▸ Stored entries

A KEGG organism pathway
Organism: Nocardioides lacus (Prokaryotes > Bacteria > Actinomycetota > Nocardioides)
Only part of this genome's gene assignments is listed here.

Reactions:
D-Xylulose <=> D-Xylulose 5-phosphate. ATP + D-Xylulose <=> ADP + D-Xylulose 5-phosphate (R01639, EC 2.7.1.17). Catalysed by xylulokinase: xylB (P5P86_00935).
D-Glucuronate <=> D-Fructuronate (R01482, EC 5.3.1.12). Catalysed by glucuronate isomerase: uxaC (P5P86_14120).
D-Galacturonate <=> D-Tagaturonate (R01983, EC 5.3.1.12). Catalysed by glucuronate isomerase: uxaC.
L-Xylulose <=> L-Xylulose 1-phosphate. ATP + L-Xylulose <=> ADP + L-Xylulose 1-phosphate (R01902, EC 2.7.1.5). Catalysed by rhamnulokinase: P5P86_18120.
L-Xylulose <=> L-Lyxose (R01906, EC 5.3.1.-). Catalysed by L-rhamnose isomerase / sugar isomerase: rhaI (P5P86_18130).
D-Xylose <=> D-Xylulose (R01432, EC 5.3.1.5). Catalysed by xylose isomerase: xylA (P5P86_00940).
Xylitol => D-Xylose. Xylitol + Oxygen <=> D-Xylose + Hydrogen peroxide (R07152, EC 1.1.3.41). Catalysed by alditol oxidase: P5P86_01565.
Links 2-Dehydro-3-deoxy-L-galactonate and (4S)-4,6-Dihydroxy-2,5-dioxohexanoate. 2-Dehydro-3-deoxy-L-galactonate + NAD+ <=> (4S)-4,6-Dihydroxy-2,5-dioxohexanoate + NADH + H+ (R11035, EC 1.1.1.389). Catalysed by 2-dehydro-3-deoxy-L-galactonate 5-dehydrogenase: P5P86_11310.

Name of this pathway: Pentose and glucuronate interconversions - Nocardioides lacus
KEGG pathway nlb00040
Class: Metabolism > Carbohydrate metabolism
Guanine ribonucleotide biosynthesis, IMP => GDP,GTP (module M00050, complete in this genome):
(1) IMP => Xanthosine 5'-phosphate. IMP + NAD+ + H2O <=> Xanthosine 5'-phosphate + NADH + H+ (R01130, EC 1.1.1.205). Catalysed by IMP dehydrogenase: guaB (CATMQ487_26070).
(2) Xanthosine 5'-phosphate => GMP. ATP + Xanthosine 5'-phosphate + Ammonia <=> AMP + Diphosphate + GMP (R01230, EC 6.3.5.2). Catalysed by GMP synthase (glutamine-hydrolysing): guaA (CATMQ487_26100). Alternatively: ATP + Xanthosine 5'-phosphate + L-Glutamine + H2O <=> AMP + Diphosphate + GMP + L-Glutamate (R01231, EC 6.3.5.2). Catalysed by GMP synthase (glutamine-hydrolysing): guaA.
(3) GMP <=> GDP. ATP + GMP <=> ADP + GDP (R00332, EC 2.7.4.8). Catalysed by guanylate kinase: gmk (CATMQ487_45040).
(4) GDP <=> GTP. ATP + GDP <=> ADP + GTP (R00330, EC 2.7.4.6). Catalysed by nucleoside-diphosphate kinase: ndk (CATMQ487_36960).

Adenine ribonucleotide biosynthesis, IMP => ADP,ATP (module M00049, complete in this genome):
(1) IMP => N6-(1,2-Dicarboxyethyl)-AMP. GTP + IMP + L-Aspartate <=> GDP + Orthophosphate + N6-(1,2-Dicarboxyethyl)-AMP (R01135, EC 6.3.4.4). Catalysed by adenylosuccinate synthase: purA (CATMQ487_36810).
(2) N6-(1,2-Dicarboxyethyl)-AMP => AMP. N6-(1,2-Dicarboxyethyl)-AMP <=> Fumarate + AMP (R01083, EC 4.3.2.2). Catalysed by adenylosuccinate lyase: purB.
(3) AMP <=> ADP. ATP + AMP <=> 2 ADP (R00127, EC 2.7.4.3). Catalysed by adenylate kinase: adK (CATMQ487_35010).
(4) ADP <=> ATP. ATP + NDP <=> ADP + Nucleoside triphosphate (R00331, EC 2.7.4.6). Catalysed by nucleoside-diphosphate kinase: ndk.

Deoxyribonucleotide biosynthesis, ADP/GDP/CDP/UDP => dATP/dGTP/dCTP/dUTP (module M00053, partly present):
(1) ADP => dADP. dADP + Thioredoxin disulfide + H2O <=> Thioredoxin + ADP (R02017, EC 1.17.4.1). Catalysed by ribonucleoside-diphosphate reductase alpha chain: CATMQ487_06280.
(2) dADP <=> dATP. ATP + dADP <=> ADP + dATP (R01137, EC 2.7.4.6). Catalysed by nucleoside-diphosphate kinase: ndk.
(3) New starting compound: GDP => dGDP. dGDP + Thioredoxin disulfide + H2O <=> GDP + Thioredoxin (R02019, EC 1.17.4.1). Catalysed by ribonucleoside-diphosphate reductase alpha chain: CATMQ487_06280.
(4) dGDP <=> dGTP. ATP + dGDP <=> ADP + dGTP (R01857, EC 2.7.4.6). Catalysed by nucleoside-diphosphate kinase: ndk.
(5) New starting compound: CDP => dCDP. dCDP + Thioredoxin disulfide + H2O <=> Thioredoxin + CDP (R02024, EC 1.17.4.1). Catalysed by ribonucleoside-diphosphate reductase alpha chain: CATMQ487_06280.
(6) dCDP => dCTP. ATP + dCDP <=> ADP + dCTP (R02326, EC 2.7.4.6). Catalysed by nucleoside-diphosphate kinase: ndk.
(7) New starting compound: UDP => dUDP. dUDP + Thioredoxin disulfide + H2O <=> Thioredoxin + UDP (R02018, EC 1.17.4.1). Catalysed by ribonucleoside-diphosphate reductase alpha chain: CATMQ487_06280.
(8) dUDP => dUTP. ATP + dUDP <=> ADP + dUTP (R02331, EC 2.7.4.6). Catalysed by nucleoside-diphosphate kinase: ndk.
AMP biosynthesis via salvage pathway in Rubritalea squalenifaciens DSM 18772

Class: Purine metabolism. Proteins placed by automatic annotation (unreviewed entries).

Sub-pathway: AMP from ADP
Step 1 of 1: adenylate kinase (EC 2.7.4.3). Genes: adk (SAMN02745181_1844, A0A1M6IKZ1), adk (SAMN02745181_3678, A0A1M6RT74)
  AMP + ATP = 2 ADP [RHEA:12973]

Sub-pathway: AMP from adenine
Step 1 of 1: adenine phosphoribosyltransferase (EC 2.4.2.7). Genes: apt (SAMN02745181_1468, A0A1M6HGP7)
  AMP + diphosphate = 5-phospho-alpha-D-ribose 1-diphosphate + adenine [RHEA:16609]
AMP biosynthesis via salvage pathway in Pseudotamlana carrageenivorans

Class: Purine metabolism. Proteins placed by automatic annotation (unreviewed entries).

Sub-pathway: AMP from ADP
Step 1 of 1: adenylate kinase (EC 2.7.4.3). Genes: adk (C1A40_03970, A0A2I7SFK5)
  AMP + ATP = 2 ADP [RHEA:12973]
Organism: Streptomyces prasinopilosus. Proteins placed by automatic annotation (unreviewed entries).

Sub-pathway: AMP from ADP
Step 1 of 1: adenylate kinase (EC 2.7.4.3). Genes: adk (SAMN05216505_103421, A0A1G6P6W0)
  AMP + ATP = 2 ADP [RHEA:12973]

Sub-pathway: AMP from adenine
Step 1 of 1: adenine phosphoribosyltransferase (EC 2.4.2.7). Genes: apt (SAMN05216505_117100, A0A1G7A9H2)
  AMP + diphosphate = 5-phospho-alpha-D-ribose 1-diphosphate + adenine [RHEA:16609]

Pathway: AMP biosynthesis via salvage pathway (purine metabolism) in Streptomyces prasinopilosus.
AMP biosynthesis via salvage pathway in Moheibacter sediminis

Class: Purine metabolism. Proteins placed by automatic annotation (unreviewed entries).

Sub-pathway: AMP from ADP
Step 1 of 1: adenylate kinase (EC 2.7.4.3). Genes: adk (SAMN06296427_104182, A0A1W2AHV4)
  AMP + ATP = 2 ADP [RHEA:12973]

Sub-pathway: AMP from adenine
Step 1 of 1: adenine phosphoribosyltransferase (EC 2.4.2.7). Genes: apt (SAMN06296427_102330, A0A1W1ZAL6)
  AMP + diphosphate = 5-phospho-alpha-D-ribose 1-diphosphate + adenine [RHEA:16609]
AMP biosynthesis via salvage pathway in Candidatus Protofrankia datiscae

Class: Purine metabolism. Proteins placed by automatic annotation (unreviewed entries).

Sub-pathway: AMP from ADP
Step 1 of 1: adenylate kinase (EC 2.7.4.3). Genes: adk (FsymDg_3940, F8AVR0), adk (FsymDg_4128, F8AW71)
  AMP + ATP = 2 ADP [RHEA:12973]

Sub-pathway: AMP from adenine
Step 1 of 1: adenine phosphoribosyltransferase (EC 2.4.2.7). Genes: apt (FsymDg_2545, F8B2B0)
  AMP + diphosphate = 5-phospho-alpha-D-ribose 1-diphosphate + adenine [RHEA:16609]
AMP biosynthesis via salvage pathway in Natronococcus amylolyticus DSM 10524

Class: Purine metabolism. Proteins placed by automatic annotation (unreviewed entries).

Sub-pathway: AMP from ADP
Step 1 of 1: adenylate kinase (EC 2.7.4.3). Genes: adk (C491_19214, L9WYR5)
  AMP + ATP = 2 ADP [RHEA:12973]
Organism: Halonotius pteroides. Proteins placed by automatic annotation (unreviewed entries).

Sub-pathway: AMP from ADP
Step 1 of 1: adenylate kinase (EC 2.7.4.3). Genes: adk (DP106_05620, A0A3A6Q183)
  AMP + ATP = 2 ADP [RHEA:12973]

Pathway: AMP biosynthesis via salvage pathway (purine metabolism) in Halonotius pteroides.
Organism: Microbulbifer aggregans. Proteins placed by automatic annotation (unreviewed entries).

Sub-pathway: AMP from ADP
Step 1 of 1: adenylate kinase (EC 2.7.4.3). Genes: adk (AUP74_03086, A0A1C9WBC0)
  AMP + ATP = 2 ADP [RHEA:12973]

Pathway: AMP biosynthesis via salvage pathway (purine metabolism) in Microbulbifer aggregans.
AMP biosynthesis via salvage pathway in Agromyces atrinae

Class: Purine metabolism. Proteins placed by automatic annotation (unreviewed entries).

Sub-pathway: AMP from ADP
Step 1 of 1: adenylate kinase (EC 2.7.4.3). Genes: adk (ESP50_06255, A0A4Q2MAY1)
  AMP + ATP = 2 ADP [RHEA:12973]

Sub-pathway: AMP from adenine
Step 1 of 1: adenine phosphoribosyltransferase (EC 2.4.2.7). Genes: apt (ESP50_00105, A0A4V1R2M2)
  AMP + diphosphate = 5-phospho-alpha-D-ribose 1-diphosphate + adenine [RHEA:16609]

▸ Exercise instructions
Please filter the entries for the word "chain" and copy the lines that have it.

▸ Exercise response
(1) ADP => dADP. dADP + Thioredoxin disulfide + H2O <=> Thioredoxin + ADP (R02017, EC 1.17.4.1). Catalysed by ribonucleoside-diphosphate reductase alpha chain: CATMQ487_06280.
(3) New starting compound: GDP => dGDP. dGDP + Thioredoxin disulfide + H2O <=> GDP + Thioredoxin (R02019, EC 1.17.4.1). Catalysed by ribonucleoside-diphosphate reductase alpha chain: CATMQ487_06280.
(5) New starting compound: CDP => dCDP. dCDP + Thioredoxin disulfide + H2O <=> Thioredoxin + CDP (R02024, EC 1.17.4.1). Catalysed by ribonucleoside-diphosphate reductase alpha chain: CATMQ487_06280.
(7) New starting compound: UDP => dUDP. dUDP + Thioredoxin disulfide + H2O <=> Thioredoxin + UDP (R02018, EC 1.17.4.1). Catalysed by ribonucleoside-diphosphate reductase alpha chain: CATMQ487_06280.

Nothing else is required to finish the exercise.